# Task
Write out only the opening lines of the entries, through the line with "(1) Choline =>".
Data for processing Start Marker
A KEGG organism pathway
Organism: Rhodococcus pseudokoreensis (Prokaryotes > Bacteria > Actinomycetota > Rhodococcus)

Reaction sequence 1:
(1) Choline => Betaine aldehyde. Choline + Oxygen <=> Betaine aldehyde + Hydrogen peroxide (R01022, EC 1.1.3.17). Catalysed by choline oxidase: JWS13_36235, JWS13_36590.
(2) Betaine aldehyde => Betaine. Betaine aldehyde + NAD+ + H2O <=> Betaine + NADH + 2 H+ (R02565, EC 1.2.1.8). Catalysed by betaine-aldehyde dehydrogenase: JWS13_19740, JWS13_20770, JWS13_24085, JWS13_27755, JWS13_29965, JWS13_30215, JWS13_35090, JWS13_36225, JWS13_36580. Alternatively: Betaine aldehyde + NADP+ + H2O <=> Betaine + NADPH + 2 H+ (R02566, EC 1.2.1.8). Catalysed by betaine-aldehyde dehydrogenase: JWS13_19740, JWS13_20770, JWS13_24085, JWS13_27755, JWS13_29965, JWS13_30215, JWS13_35090, JWS13_36225, JWS13_36580. Alternatively: Betaine aldehyde + Oxygen + H2O <=> Betaine + Hydrogen peroxide (R08211, EC 1.1.3.17). Catalysed by choline oxidase: JWS13_36235, JWS13_36590.

Reaction sequence 2:
(1) L-Methionine => S-Adenosyl-L-methionine. Orthophosphate + Diphosphate + S-Adenosyl-L-methionine <=> ATP + L-Methionine + H2O (R00177, EC 2.5.1.6). Catalysed by S-adenosylmethionine synthetase: JWS13_06720.
(2) S-Adenosyl-L-methionine => S-Adenosyl-L-homocysteine. S-Adenosyl-L-methionine + DNA cytosine <=> S-Adenosyl-L-homocysteine + 5-Methylcytosine in DNA (R04858, EC 2.1.1.37). Catalysed by DNA (cytosine-5)-methyltransferase 1: dcm (JWS13_22305).
(3) S-Adenosyl-L-homocysteine => L-Homocysteine. S-Adenosyl-L-homocysteine + H2O <=> Adenosine + L-Homocysteine (R00192, EC 3.13.2.1). Catalysed by adenosylhomocysteinase: JWS13_09545.
(4) L-Serine + L-Homocysteine => L-Cystathionine. L-Serine + L-Homocysteine <=> L-Cystathionine + H2O (R01290, EC 4.2.1.22). Catalysed by cystathionine beta-synthase: JWS13_11965, JWS13_42845.

Reaction sequence 3:
(1) Tetrahydrofolate <=> 5,10-Methylenetetrahydrofolate. 5,10-Methylenetetrahydrofolate + Glycine + H2O <=> Tetrahydrofolate + L-Serine (R00945, EC 2.1.2.1). Catalysed by glycine hydroxymethyltransferase: JWS13_11880, JWS13_29260, JWS13_36520.
(2) 5,10-Methylenetetrahydrofolate <=> 5,10-Methenyltetrahydrofolate. 5,10-Methylenetetrahydrofolate + NADP+ <=> 5,10-Methenyltetrahydrofolate + NADPH (R01220, EC 1.5.1.5). Catalysed by methylenetetrahydrofolate dehydrogenase (NADP+) / methenyltetrahydrofolate cyclohydrolase: JWS13_05640, JWS13_09990, JWS13_12690, JWS13_36535.
(3) 5,10-Methenyltetrahydrofolate <=> 10-Formyltetrahydrofolate. 5,10-Methenyltetrahydrofolate + H2O <=> 10-Formyltetrahydrofolate + H+ (R01655, EC 3.5.4.9). Catalysed by methylenetetrahydrofolate dehydrogenase (NADP+) / methenyltetrahydrofolate cyclohydrolase: JWS13_05640, JWS13_09990, JWS13_12690, JWS13_36535; methenyltetrahydrofolate cyclohydrolase: JWS13_36540.
(4) 10-Formyltetrahydrofolate <=> Tetrahydrofolate. Reaction R00943. No gene of this genome is placed on this step.

Further reactions:
- L-Cystathionine => L-Cysteine. L-Cystathionine + H2O <=> L-Cysteine + Ammonia + 2-Oxobutanoate (R01001, EC 4.4.1.1). Catalysed by cystathionine gamma-lyase: JWS13_08650.
- Tetrahydrofolate + N,N-Dimethylglycine => 5,10-Methylenetetrahydrofolate + Sarcosine. N,N-Dimethylglycine + Tetrahydrofolate + Oxygen <=> Sarcosine + 5,10-Methylenetetrahydrofolate + Hydrogen peroxide (R01564, EC 1.5.3.10). Catalysed by dimethylglycine oxidase: JWS13_36545.
- 5-Methyltetrahydrofolate <=> Tetrahydrofolate. 5-Methyltetrahydrofolate + L-Homocysteine <=> Tetrahydrofolate + L-Methionine (R00946, EC 2.1.1.13). Catalysed by 5-methyltetrahydrofolate--homocysteine methyltransferase: metH (JWS13_41920).
- Tetrahydrofolate <=> 5,10-Methylenetetrahydrofolate. [Protein]-S8-aminomethyldihydrolipoyllysine + Tetrahydrofolate <=> Dihydrolipoylprotein + 5,10-Methylenetetrahydrofolate + Ammonia (R04125, EC 2.1.2.10). Catalysed by glycine cleavage system T protein (aminomethyltransferase): gcvT (JWS13_29270), gcvT (JWS13_40470).
- 5,10-Methylenetetrahydrofolate <=> Dihydrofolate. dUMP + 5,10-Methylenetetrahydrofolate <=> Dihydrofolate + dTMP (R02101, EC 2.1.1.45). Catalysed by thymidylate synthase: JWS13_34135.
- Dihydrofolate <=> Tetrahydrofolate. Tetrahydrofolate + NAD+ <=> Dihydrofolate + NADH + H+ (R00936, EC 1.5.1.3). Catalysed by dihydrofolate reductase: JWS13_34130.
- Dihydrofolate <=> Tetrahydrofolate. Tetrahydrofolate + NADP+ <=> Dihydrofolate + NADPH + H+ (R00939, EC 1.5.1.3). Catalysed by dihydrofolate reductase: JWS13_34130.
- 5,10-Methylenetetrahydrofolate <=> Tetrahydrofolate. 5,10-Methylenetetrahydrofolate + dUMP + NADPH + H+ <=> Tetrahydrofolate + dTMP + NADP+ (R06613, EC 2.1.1.148). Catalysed by thymidylate synthase (FAD): JWS13_07790.
- 5,10-Methylenetetrahydrofolate => 5-Methyltetrahydrofolate. 5-Methyltetrahydrofolate + NAD+ <=> 5,10-Methylenetetrahydrofolate + NADH + H+ (R07168, EC 1.5.1.54). Catalysed by methylenetetrahydrofolate reductase (NADH): JWS13_40685.
- 5,10-Methenyltetrahydrofolate => Folinic acid. Folinic acid <=> 5,10-Methenyltetrahydrofolate + H2O (R02300, EC 2.1.2.10). Catalysed by glycine cleavage system T protein (aminomethyltransferase): gcvT.
- Folinic acid => 5,10-Methenyltetrahydrofolate. ATP + Folinic acid + H+ <=> ADP + Orthophosphate + 5,10-Methenyltetrahydrofolate (R02301, EC 6.3.3.2). Catalysed by 5-formyltetrahydrofolate cyclo-ligase: JWS13_13455.
- 5,10-Methenyltetrahydrofolate => Tetrahydrofolate. 5'-Phosphoribosylglycinamide + 5,10-Methenyltetrahydrofolate + H2O <=> 5'-Phosphoribosyl-N-formylglycinamide + Tetrahydrofolate (R04326, EC 2.1.2.2). Catalysed by phosphoribosylglycinamide formyltransferase 1: JWS13_13690.
- 10-Formyltetrahydrofolate => Tetrahydrofolate. 10-Formyltetrahydrofolate + H2O <=> Formate + Tetrahydrofolate (R00944, EC 3.5.1.10). Catalysed by formyltetrahydrofolate deformylase: purU (JWS13_05655), purU (JWS13_12745), purU (JWS13_35135), purU (JWS13_36530).
- 10-Formyltetrahydrofolate <=> Tetrahydrofolate. 10-Formyltetrahydrofolate + 5'-Phosphoribosylglycinamide <=> Tetrahydrofolate + 5'-Phosphoribosyl-N-formylglycinamide (R04325, EC 2.1.2.2). Catalysed by phosphoribosylglycinamide formyltransferase 1: JWS13_13690.
- 10-Formyltetrahydrofolate <=> Tetrahydrofolate. 10-Formyltetrahydrofolate + 1-(5'-Phosphoribosyl)-5-amino-4-imidazolecarboxamide <=> Tetrahydrofolate + 1-(5'-Phosphoribosyl)-5-formamido-4-imidazolecarboxamide (R04560, EC 2.1.2.3). Catalysed by phosphoribosylaminoimidazolecarboxamide formyltransferase / IMP cyclohydrolase: purH (JWS13_13685).
- Folate => Tetrahydrofolate. Tetrahydrofolate + 2 NAD+ <=> Folate + 2 NADH + 2 H+ (R00937, EC 1.5.1.3). Catalysed by dihydrofolate reductase: JWS13_34130.
- Folate => Tetrahydrofolate. Tetrahydrofolate + 2 NADP+ <=> Folate + 2 NADPH + 2 H+ (R00940, EC 1.5.1.3). Catalysed by dihydrofolate reductase: JWS13_34130.
- Folate <=> Dihydrofolate. Dihydrofolate + NAD+ <=> Folate + NADH + H+ (R02235, EC 1.5.1.3). Catalysed by dihydrofolate reductase: JWS13_34130.
- Folate <=> Dihydrofolate. Dihydrofolate + NADP+ <=> Folate + NADPH + H+ (R02236, EC 1.5.1.3). Catalysed by dihydrofolate reductase: JWS13_34130.

Other genes on the map:
- gcvP (JWS13_29275): aminomethyl-transferring glycine dehydrogenase [K00281; EC 1.4.4.2]
- gcvP (JWS13_41715): aminomethyl-transferring glycine dehydrogenase [K00281; EC 1.4.4.2]
- lpdA (JWS13_15655): dihydrolipoyl dehydrogenase [K00382; EC 1.8.1.4]
- lpdA (JWS13_18870): dihydrolipoyl dehydrogenase [K00382; EC 1.8.1.4]
- lpdA (JWS13_27000): dihydrolipoyl dehydrogenase [K00382; EC 1.8.1.4]
- lpdA (JWS13_27940): dihydrolipoyl dehydrogenase [K00382; EC 1.8.1.4]
- lpdA (JWS13_29285): dihydrolipoyl dehydrogenase [K00382; EC 1.8.1.4]
- lpdA (JWS13_34675): dihydrolipoyl dehydrogenase [K00382; EC 1.8.1.4]
- gcvH (JWS13_29265): glycine cleavage system protein GcvH [K02437]
- JWS13_36480: glycine cleavage system protein H [K02437]
- gcvH (JWS13_41690): glycine cleavage system protein GcvH [K02437]

The pathway described above: One carbon pool by folate - Rhodococcus pseudokoreensis
KEGG pathway rpsk00670
Class: Metabolism > Metabolism of cofactors and vitamins

Modules complete in this genome:
- Tetrahydrofolate biosynthesis, GTP => THF (M00126)
- Methionine degradation (M00035)
- Cysteine biosynthesis, homocysteine + serine => cysteine (M00338)
- Betaine biosynthesis, choline => betaine (M00555)
- Glycine cleavage system (M00621)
Data for processing End Marker
# Task output
A KEGG organism pathway
Organism: Rhodococcus pseudokoreensis (Prokaryotes > Bacteria > Actinomycetota > Rhodococcus)

Reaction sequence 1:
(1) Choline => Betaine aldehyde. Choline + Oxygen <=> Betaine aldehyde + Hydrogen peroxide (R01022, EC 1.1.3.17). Catalysed by choline oxidase: JWS13_36235, JWS13_36590.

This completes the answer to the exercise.